It may be noted that, under S. 16 of the Act of 1865, the purchaser at the sale of the under-tenure is to acquire it free from all encumbrances created by the under-tenure holders without the landlord's written consent or ratification. Hence the plaintiff's' concern to get rid of any sale under S. 208. The appellant challenges the jurisdiction of the civil Court to interfere with the sale that has taken place, and bases this contention on S. 214, Chota Nagpur Tenancy Act, which, so far as is material, provides as follows:

"214. No suit or application shall be entertained by any Court to set aside or to modify the effect of: (a) any sale made under this Act, save under S. 211, S. 212 or S. 213, or on the ground of fraud or want of jurisdiction."

Sections 212 and 213 have no bearing in the present case, but S. 211, which requires consideration, is as follows:

"211. (1) If, before the day fixed for the sale of any tenure or holding in pursuance of S. 208, a third party appears before the Deputy Commissioner and alleges that he, and not the person against whom the decree has been obtained, was in lawful possession of, or had same interest in, the tenure or holding when the decree was obtained, the Deputy Commissioner shall examine such party according to the law for the time being in force relating to the examination of witnesses; and if he sees sufficient reason for so doing, and if such person deposits in Court or gives security for the amount of the decree, the Deputy Commissioner shall stay the sale, and shall, after taking evidence, adjudicate upon the claim:

"Provided that no such adjudication shall be made if the Deputy Commissioner considers that the claim was designedly or unnecessarily delayed:

"Provided also that no transfer of a tenure shall be recognized unless it has been registered in the office of the landlord or sufficient cause for non-registration is shown to the satisfaction of the Deputy Commissioner.

* *

"(2) The party against whom judgment is given by the Deputy Commissioner under sub-S. 1 may, at any time within one year from the date of the judgment, bring a suit in the civil Court to establish his right, and if the sale has been held, to have it set aside on payment by him of the amount of the decree."

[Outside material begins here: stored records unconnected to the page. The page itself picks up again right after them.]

# Protein homeostasis > proteolysis > serine-type peptidase activities > S8-class protease (subtilisin) families

Organism: Gossypium hirsutum
Source: MapMan bin assignment (PLAZA 5.0)

Protein homeostasis > proteolysis > serine-type peptidase activities > S8-class protease (subtilisin) families > protease (SBT1) (34):
Gohir.A12G103000, Gohir.D05G206900, Gohir.A09G043300, Gohir.D09G044700, Gohir.A10G055300, Gohir.D12G106200, Gohir.A06G020100, Gohir.D06G018200, Gohir.D05G264100, Gohir.D12G106300, Gohir.D08G267100, Gohir.D05G141900, Gohir.D11G206000, Gohir.A11G192980, Gohir.D10G057300, Gohir.A08G246101, Gohir.A05G139700, Gohir.A05G141300, Gohir.A06G019700, Gohir.D06G018600, Gohir.A10G050800, Gohir.A12G102900, Gohir.D11G200000, Gohir.D05G143500, Gohir.D12G106100,
Gohir.A11G217500, Gohir.D05G211500, Gohir.A05G208000, Gohir.A05G203750, Gohir.D02G089200, Gohir.D13G196355, Gohir.D05G143575, Gohir.A13G190400, Gohir.A02G081501

Protein homeostasis > proteolysis > serine-type peptidase activities > S8-class protease (subtilisin) families > protease (SBT2) (11):
- Gohir.1Z049354
- Gohir.A03G003800
- Gohir.A05G111800
- Gohir.A06G150800
- Gohir.A08G017600
- Gohir.A10G005400
- Gohir.D03G168600
- Gohir.D05G112300
- Gohir.D06G157000
- Gohir.D08G028200
- Gohir.D10G005400

Protein homeostasis > proteolysis > serine-type peptidase activities > S8-class protease (subtilisin) families > protease (SBT3) (8):
Gohir.A12G242000 Gohir.D04G000060 Gohir.D12G243200 Gohir.D03G087900 Gohir.D04G000090 Gohir.D03G146700 Gohir.A13G031000 Gohir.A03G022000

Protein homeostasis > proteolysis > serine-type peptidase activities > S8-class protease (subtilisin) families > protease (SBT4) (27):
Gohir.D06G170900, Gohir.D08G196100, Gohir.D09G136400, Gohir.D11G088100, Gohir.A10G224900, Gohir.A08G000113, Gohir.A10G224800, Gohir.D10G238000, Gohir.D10G238100, Gohir.A11G083900, Gohir.D08G008701, Gohir.D08G150000, Gohir.D10G238008, Gohir.D06G171051, Gohir.D10G238200, Gohir.A08G000109, Gohir.D10G238016, Gohir.A10G225200, Gohir.A06G165800, Gohir.D08G009300, Gohir.A09G138200, Gohir.A08G000084, Gohir.D08G009401, Gohir.A08G128700, Gohir.A08G177700,
Gohir.D06G171100, Gohir.D05G093000

Protein homeostasis > proteolysis > serine-type peptidase activities > S8-class protease (subtilisin) families > protease (SBT5) (15):
- Gohir.A04G003300
- Gohir.A05G184600
- Gohir.A06G122500
- Gohir.A07G193900
- Gohir.A08G025600
- Gohir.A10G032800
- Gohir.A11G147200
- Gohir.D05G187400
- Gohir.D05G386400
- Gohir.D06G140300
- Gohir.D07G200000
- Gohir.D08G036100
- Gohir.D10G033500
- Gohir.D11G153900
- Gohir.D13G001700

Protein homeostasis > proteolysis > serine-type peptidase activities > S8-class protease (subtilisin) families > protease (SBT6.1) (12):
Gohir.D09G033000, Gohir.D05G025033, Gohir.D05G025100, Gohir.D08G262300, Gohir.A06G119402, Gohir.A12G025200, Gohir.D04G083366, Gohir.D07G157100, Gohir.A08G241500, Gohir.A05G023600, Gohir.A08G250201, Gohir.A10G147200

Protein homeostasis > proteolysis > serine-type peptidase activities > S8-class protease (subtilisin) families > protease (SBT6.2) (4):
Gohir.A08G099300, Gohir.A11G010500, Gohir.D08G110716, Gohir.D11G009700

Identifier: 19.4.2.1
Parent terms: is a Protein homeostasis > proteolysis > serine-type peptidase activities
Child terms with annotated genes: Protein homeostasis > proteolysis > serine-type peptidase activities > S8-class protease (subtilisin) families > protease (SBT1) (34); Protein homeostasis > proteolysis > serine-type peptidase activities > S8-class protease (subtilisin) families > protease (SBT2) (11); Protein homeostasis > proteolysis > serine-type peptidase activities > S8-class protease (subtilisin) families > protease (SBT3) (8); Protein homeostasis > proteolysis > serine-type peptidase activities > S8-class protease (subtilisin) families > protease (SBT4) (27); Protein homeostasis > proteolysis > serine-type peptidase activities > S8-class protease (subtilisin) families > protease (SBT5) (15); Protein homeostasis > proteolysis > serine-type peptidase activities > S8-class protease (subtilisin) families > protease (SBT6.1) (12); Protein homeostasis > proteolysis > serine-type peptidase activities > S8-class protease (subtilisin) families > protease (SBT6.2) (4)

This section clearly relates to a case where parties interested in the whole 16 annas of the tenure have been joined as defendants, but a third party claims an interest in room and place of one or more of the defendants; it would not apply in the present case, where the whole interest is not covered by the parties joined as defendants, and the party omitted should have been joined in addition. In order to take advantage of S. 214 the appellant must first establish that the sale was a sale made under Ch. 16 of the Act, which includes Ss. 135 to 229, which in effect is a question of jurisdiction. Under Ch. 16 of the Act a statutory jurisdiction is conferred on the revenue Courts, but that jurisdiction must be exercised within the statutory powers conferred. If then, as already stated, it is not competent to order a sale of the tenure under S. 208 unless the whole interests in the tenure are represented before the Court, it is clear that the order for sale of the tenure in the present case was ultra vires of the Revenue Court, and it follows that the sale was not "made under this chapter"and was outside the jurisdiction of that Court. This view is confirmed by an examination of the terms of the decree of 1920 for arrears of rent, for the claim decreed is

"on account of arrears of rent and cesses with interest in respect of khorposh held by the defendants in mouza Madan, Bidra, Rano and Chareya,"

and the decree is thus only apt to attach the interest of the defendants in the tenure, and is no sufficient warrant for a sale of the whole tenure under S. 208. Accordingly their Lordships are of opinion that the jurisdiction of the Court is not excluded by S. 214, as the sale under S. 208 was ultra vires; and that, consequently, the encumbrances on the tenure were not affected. Their Lordships will therefore humbly advise His Majesty that the decree of the High Court of 17th January 1929, should be affirmed and that the appeal should be dismissed with costs.

Appeal dismissed.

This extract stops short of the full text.